***** Input data *****
Path2Models BMID000000141440: Pyrimidine metabolism
Organism: Archaeoglobus profundus (strain DSM 5631 / JCM 9629 / NBRC 100127 / Av18)
49 reactions and 59 genes.
The model assigns no subsystems; reactions are grouped by the KEGG pathway of their KEGG reaction. Arrows are two-way because the pipeline did not curate directions.

1. ATP:UMP phosphotransferase, EC 2.7.4.14, 2.7.4.22, 2.7.4.25, 2.7.4.4
   UDP + ADP <=> ATP + UMP(2-)  (intracellular)
   Genes: pyrH [Arcpr_0960] or cmk [Arcpr_1336] or MetaCyc_GJI1_986_MONOMER or MetaCyc_GJI1_1381_MONOMER or MetaCyc_GJI1_1613_MONOMER
   KEGG R00158

2. Uridine 5'-monophosphate phosphohydrolase, EC 3.1.3.1, 3.1.3.2, 3.1.3.25, 3.1.3.31, 3.1.3.5, 3.1.4.16
   H2O + UMP(2-) <=> uridine + phosphate  (intracellular)
   Genes: surE [Arcpr_0872]
   KEGG R00963

3. Uridine:phosphate alpha-D-ribosyltransferase, EC 2.4.2.2, 2.4.2.3
   uridine + phosphate <=> uracil + alpha-D-ribose 1-phosphate(2-)  (intracellular)
   KEGG R01876

4. deoxyuridine:orthophosphate 2-deoxy-D-ribosyltransferase, EC 2.4.2.1, 2.4.2.2, 2.4.2.23, 2.4.2.4
   2'-deoxyuridine + phosphate <=> uracil + 2-deoxy-alpha-D-ribose 1-phosphate(2-)  (intracellular)
   Genes: ARCPR_RS05635 [Arcpr_1123]
   KEGG R02484

5. thymidine:phosphate deoxy-alpha-D-ribosyltransferase, EC 2.4.2.2, 2.4.2.4
   thymidine + phosphate <=> thymine + 2-deoxy-alpha-D-ribose 1-phosphate(2-)  (intracellular)
   Genes: ARCPR_RS05635 [Arcpr_1123]
   KEGG R01570

6. UMP:diphosphate phospho-alpha-D-ribosyltransferase, EC 2.4.2.9
   uracil + 5-phosphoribosyl diphosphate <=> diphosphate(3-) + UMP(2-)  (intracellular)
   KEGG R00966

7. Orotidine-5'-phosphate:diphosphate phospho-alpha-D-ribosyl-transferase, EC 2.4.2.10
   orotate + 5-phosphoribosyl diphosphate <=> diphosphate(3-) + orotidine 5'-phosphate(3-)  (intracellular)
   Genes: pyrE [Arcpr_0134] or ARCPR_RS00925 [Arcpr_0186] or MetaCyc_GJI1_138_MONOMER
   KEGG R01870

8. orotidine-5'-phosphate carboxy-lyase (UMP-forming), EC 4.1.1.23
   H(+) + orotidine 5'-phosphate(3-) <=> CO(2) + UMP(2-)  (intracellular)
   Genes: pyrF [Arcpr_0745] or MetaCyc_GJI1_762_MONOMER or MetaCyc_GJI1_1850_MONOMER
   KEGG R00965

9. Uridine triphosphate pyrophosphohydrolase, EC 3.1.3.31, 3.1.4.1, 3.6.1.19, 3.6.1.23, 3.6.1.8, 3.6.1.9
   H(+) + diphosphate(3-) + UMP(2-) <=> UTP (3-) + H2O  (intracellular)
   Genes: ARCPR_RS00260 [Arcpr_0053]
   KEGG R00662

10. UTP:RNA uridylyltransferase, EC 2.7.7.48, 2.7.7.52, 2.7.7.6
   diphosphate(3-) + A 3'-phosphopolynucleotide <=> UTP (3-) + A 3'-phosphopolynucleotide  (intracellular)
   Genes: ARCPR_RS10055 [Arcpr_0129] or ARCPR_RS09460 [Arcpr_0130] or ARCPR_RS02640 [Arcpr_0526] or ARCPR_RS03010 [Arcpr_0601] or spt4 [Arcpr_0602] or ARCPR_RS03620 [Arcpr_0725] or ARCPR_RS04860 [Arcpr_0975] or ARCPR_RS04865 [Arcpr_0976] or rpoB [Arcpr_0977] or ARCPR_RS04875 [Arcpr_0978] or rpoA2 [Arcpr_0979] or ARCPR_RS05155 [Arcpr_1028] or ARCPR_RS06185 [Arcpr_1233] or ARCPR_RS04010 [Arcpr_0805]
   KEGG R00443

11. CTP:RNA cytidylyltransferase (DNA-directed), EC 2.7.7.48, 2.7.7.6
   A 3'-phosphopolynucleotide + CTP(3-) <=> diphosphate(3-) + A 3'-phosphopolynucleotide  (intracellular)
   Genes: ARCPR_RS10055 [Arcpr_0129] or ARCPR_RS09460 [Arcpr_0130] or ARCPR_RS02640 [Arcpr_0526] or ARCPR_RS03010 [Arcpr_0601] or spt4 [Arcpr_0602] or ARCPR_RS03620 [Arcpr_0725] or ARCPR_RS04860 [Arcpr_0975] or ARCPR_RS04865 [Arcpr_0976] or rpoB [Arcpr_0977] or ARCPR_RS04875 [Arcpr_0978] or rpoA2 [Arcpr_0979] or ARCPR_RS05155 [Arcpr_1028] or ARCPR_RS06185 [Arcpr_1233] or ARCPR_RS04010 [Arcpr_0805]
   KEGG R00442

12. Deoxycytidine triphosphate:DNA deoxynucleotidyltransferase (DNA-directed), EC 2.7.7.7
   diphosphate(3-) + DNA <=> dCTP(3-) + DNA  (intracellular)
   Genes: pol [Arcpr_0273] or ARCPR_RS02000 [Arcpr_0397] or priL [Arcpr_1254] or ARCPR_RS07825 [Arcpr_1565]
   KEGG R00377

13. 2'-Deoxyuridine 5'-triphosphate:oxydized-thioredoxin 2'-oxidoreductase, EC 1.17.4.2
   thioredoxin + CTP(3-) <=> thioredoxin disulfide + H2O + dCTP(3-)  (intracellular)
   Genes: nrdD [Arcpr_0010]
   KEGG R02022

14. ATP:dCDP phosphotransferase, EC 2.7.4.6
   H(+) + ATP + dCDP <=> dCTP(3-) + ADP  (intracellular)
   Genes: ndk [Arcpr_0498] or MetaCyc_GJI1_514_MONOMER
   KEGG R02326

15. dCTP aminohydrolase, EC 3.5.4.13, 3.5.4.14
   H(+) + H2O + dCTP(3-) <=> NH4(+) + dUTP(3-)  (intracellular)
   Genes: MetaCyc_GJI1_1904_MONOMER
   KEGG R02325

16. 2'-Deoxyuridine 5'-triphosphate:oxydized-thioredoxin 2'-oxidoreductase, EC 1.17.4.2
   thioredoxin disulfide + H2O + dUTP(3-) <=> UTP (3-) + thioredoxin  (intracellular)
   Genes: nrdD [Arcpr_0010]
   KEGG R02023

17. NADPH:oxidized-thioredoxin oxidoreductase, EC 1.6.4.5, 1.8.1.9
   H(+) + thioredoxin disulfide + NADPH <=> thioredoxin + NADP(+)  (intracellular)
   Genes: trxB [Arcpr_0353] or MetaCyc_GJI1_365_MONOMER
   KEGG R02016

18. 5,10-methylenetetrahydrofolate,NADPH:dUMP C-methyltransferase, EC 2.1.1.148
   H(+) + (6R)-5,10-methylenetetrahydrofolate + dUMP + NADPH <=> dTMP + NADP(+) + (6S)-5,6,7,8-tetrahydrofolate  (intracellular)
   Genes: thyX [Arcpr_0253] or MetaCyc_GJI1_260_MONOMER
   KEGG R06613

19. ATP:dTMP phosphotransferase, EC 2.7.4.12, 2.7.4.9
   dTDP + ADP <=> dTMP + ATP  (intracellular)
   Genes: tmk [Arcpr_0346] or MetaCyc_GJI1_357_MONOMER
   KEGG R02094

20. Thymidylate 5'-phosphohydrolase, EC 3.1.3.35, 3.1.3.5
   H2O + dTMP <=> thymidine + phosphate  (intracellular)
   Genes: surE [Arcpr_0872]
   KEGG R01569

21. 2'-Deoxycytidine diphosphate:oxidized-thioredoxin 2'-oxidoreductase, EC 1.17.4.1
   thioredoxin + CDP <=> thioredoxin disulfide + H2O + dCDP  (intracellular)
   KEGG R02024

22. ATP:dCMP phosphotransferase, EC 2.7.4.14, 2.7.4.25, 2.7.4.-
   dCDP + ADP <=> dCMP(2-) + ATP  (intracellular)
   Genes: cmk [Arcpr_1336] or MetaCyc_GJI1_1381_MONOMER
   KEGG R01665

23. 2'-Deoxycytidine 5'-monophosphate phosphohydrolase, EC 3.1.3.-, 3.1.3.5
   H2O + dCMP(2-) <=> 2'-deoxycytidine + phosphate  (intracellular)
   Genes: surE [Arcpr_0872]
   KEGG R01664

24. dCDP nucleotidohydrolase, EC 3.6.1.12, 3.6.1.15, 3.6.1.19, 3.6.1.6, 3.6.1.9
   H2O + dCDP <=> H(+) + dCMP(2-) + phosphate  (intracellular)
   Genes: cmk [Arcpr_1336]
   KEGG R01667

25. 2'-Deoxyuridine 5'-diphosphate:oxidized-thioredoxin 2'-oxidoreductase, EC 1.17.4.1
   thioredoxin + UDP <=> thioredoxin disulfide + H2O + dUDP  (intracellular)
   KEGG R02018

26. ATP:dUDP phosphotransferase, EC 2.7.4.6
   H(+) + ATP + dUDP <=> dUTP(3-) + ADP  (intracellular)
   Genes: ndk [Arcpr_0498]
   KEGG R02331

27. dUTP nucleotidohydrolase, EC 3.6.1.19, 3.6.1.23
   H2O + dUTP(3-) <=> H(+) + diphosphate(3-) + dUMP  (intracellular)
   Genes: Arcpr_1850 or ARCPR_RS00260 [Arcpr_0053] or MetaCyc_GJI1_1904_MONOMER
   KEGG R02100

28. ATP:dUMP phosphotransferase, EC 2.7.4.14, 2.7.4.22, 2.7.4.25, 2.7.4.4, 2.7.4.9, 2.7.4.-
   dUDP + ADP <=> dUMP + ATP  (intracellular)
   Genes: tmk [Arcpr_0346]
   KEGG R02098

29. deoxythymidine triphosphate:DNA deoxynucleotidyltransferase (DNA-directed), EC 2.7.7.7
   diphosphate(3-) + DNA <=> dTTP(3-) + DNA  (intracellular)
   Genes: pol [Arcpr_0273] or ARCPR_RS02000 [Arcpr_0397] or priL [Arcpr_1254] or ARCPR_RS07825 [Arcpr_1565]
   KEGG R00378

30. ATP:dTDP phosphotransferase, EC 2.7.4.6
   H(+) + dTDP + ATP <=> dTTP(3-) + ADP  (intracellular)
   Genes: ndk [Arcpr_0498] or MetaCyc_GJI1_514_MONOMER
   KEGG R02093

31. ATP:UDP phosphotransferase, EC 2.7.4.6
   H(+) + UDP + ATP <=> UTP (3-) + ADP  (intracellular)
   Genes: ndk [Arcpr_0498] or MetaCyc_GJI1_514_MONOMER
   KEGG R00156

32. UTP:ammonia ligase (ADP-forming), EC 6.3.4.2
   2 H(+) + CTP(3-) + ADP + phosphate <=> UTP (3-) + NH4(+) + ATP  (intracellular)
   Genes: pyrG [Arcpr_0772]
   KEGG R00571

33. Cytidine aminohydrolase, EC 3.5.4.5
   H(+) + H2O + cytidine <=> NH4(+) + uridine  (intracellular)
   KEGG R01878

34. Cytosine aminohydrolase, EC 3.5.4.1
   H(+) + H2O + cytosine <=> NH4(+) + uracil  (intracellular)
   KEGG R00974

35. GTP:uridine 5'-phosphotransferase, EC 2.7.1.48
   H(+) + uridine + GTP <=> H(+) + GDP(2-) + UMP(2-)  (intracellular)
   Genes: MetaCyc_GJI1_1595_MONOMER
   KEGG R00968

36. GTP:cytidine 5'-phosphotransferase, EC 2.7.1.-, 2.7.1.48
   H(+) + cytidine + GTP <=> H(+) + GDP(2-) + CMP  (intracellular)
   KEGG R00517

37. ATP:uridine 5'-phosphotransferase, EC 2.7.1.48
   H(+) + ADP + UMP(2-) <=> uridine + ATP  (intracellular)
   Genes: MetaCyc_GJI1_1595_MONOMER
   KEGG R00964

38. UTP:L-glutamine amido-ligase (ADP-forming), EC 6.3.4.2
   2 H(+) + CTP(3-) + ADP + L-glutamate + phosphate <=> UTP (3-) + H2O + ATP + L-glutamine zwitterion  (intracellular)
   Genes: pyrG [Arcpr_0772] or MetaCyc_GJI1_789_MONOMER
   KEGG R00573

39. hydrogen-carbonate:L-glutamine amido-ligase (ADP-forming, carbamate-phosphorylating), EC 6.3.5.5
   H2O + 2 ATP + L-glutamine zwitterion + bicarbonate <=> 2 H(+) + carbamoyl phosphate(2-) + 2 ADP + L-glutamate + phosphate  (intracellular)
   Genes: carB [Arcpr_0660] or carA [Arcpr_0661] or MetaCyc_GJI1_677_MONOMER or MetaCyc_GJI1_678_MONOMER
   KEGG R00575

40. carbamoyl-phosphate:L-aspartate carbamoyltransferase, EC 2.1.3.2
   H(+) + N-carbamoyl-L-aspartate(2-) + phosphate <=> carbamoyl phosphate(2-) + L-aspartate(1-)  (intracellular)
   Genes: pyrI [Arcpr_1117] or pyrB [Arcpr_1118] or MetaCyc_GJI1_1155_MONOMER or MetaCyc_GJI1_1156_MONOMER
   KEGG R01397

41. (S)-dihydroorotate:fumarate oxidoreductase, EC 1.3.98.1
   orotate + succinate(2-) <=> (S)-dihydroorotate + fumarate(2-)  (intracellular)
   Genes: ARCPR_RS02115 [Arcpr_0420] or MetaCyc_GJI1_435_MONOMER
   KEGG R01867

42. (S)-dihydroorotate amidohydrolase, EC 3.5.2.3
   H2O + (S)-dihydroorotate <=> H(+) + N-carbamoyl-L-aspartate(2-)  (intracellular)
   Genes: ARCPR_RS08160 [Arcpr_1632] or MetaCyc_GJI1_1683_MONOMER
   KEGG R01993

43. (S)-dihydroorotate:quinone oxidoreductase, EC 1.3.5.2
   orotate + a quinol <=> a quinone + (S)-dihydroorotate  (intracellular)
   Genes: ARCPR_RS02115 [Arcpr_0420]
   KEGG R01868

44. (S)-dihydroorotate:NAD+ oxidoreductase, EC 1.3.1.14, 1.3.3.2, 1.3.99.11
   H(+) + NADH(2-) + orotate <=> (S)-dihydroorotate + NAD(+)  (intracellular)
   Genes: ARCPR_RS02115 [Arcpr_0420] or MetaCyc_GJI1_435_MONOMER
   KEGG R01869

45. ATP:CDP phosphotransferase, EC 2.7.4.3, 2.7.4.6
   H(+) + CDP + ATP <=> CTP(3-) + ADP  (intracellular)
   Genes: ndk [Arcpr_0498] or MetaCyc_GJI1_514_MONOMER
   KEGG R00570

46. ATP:CMP phosphotransferase, EC 2.7.4.14, 2.7.4.25, 2.7.4.3
   CDP + ADP <=> ATP + CMP  (intracellular)
   Genes: cmk [Arcpr_1336] or MetaCyc_GJI1_1381_MONOMER
   KEGG R00512

47. Cytidine-5'-monophosphate phosphohydrolase, EC 3.1.3.1, 3.1.3.2, 3.1.3.5
   H2O + CMP <=> cytidine + phosphate  (intracellular)
   Genes: surE [Arcpr_0872]
   KEGG R00511

48. 5,6-Dihydrothymine amidohydrolase, EC 3.5.2.2
   H2O + 5,6-dihydrothymine <=> H(+) + 3-ureido-isobutyrate  (intracellular)
   Genes: MetaCyc_GJI1_1455_MONOMER
   KEGG R03055

49. 5,6-Dihydrouracil amidohydrolase, EC 3.5.2.2
   H2O + 5,6-dihydrouracil <=> H(+) + N-carbamoyl-beta-alaninate  (intracellular)
   Genes: MetaCyc_GJI1_1455_MONOMER
   KEGG R02269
*****
Activity =
Copy out word for word each line of the listing, from the very first line down to the line containing "49 reactions and 59 genes.", and stop after that line.

Solution to this problem =
Path2Models BMID000000141440: Pyrimidine metabolism
Organism: Archaeoglobus profundus (strain DSM 5631 / JCM 9629 / NBRC 100127 / Av18)
49 reactions and 59 genes.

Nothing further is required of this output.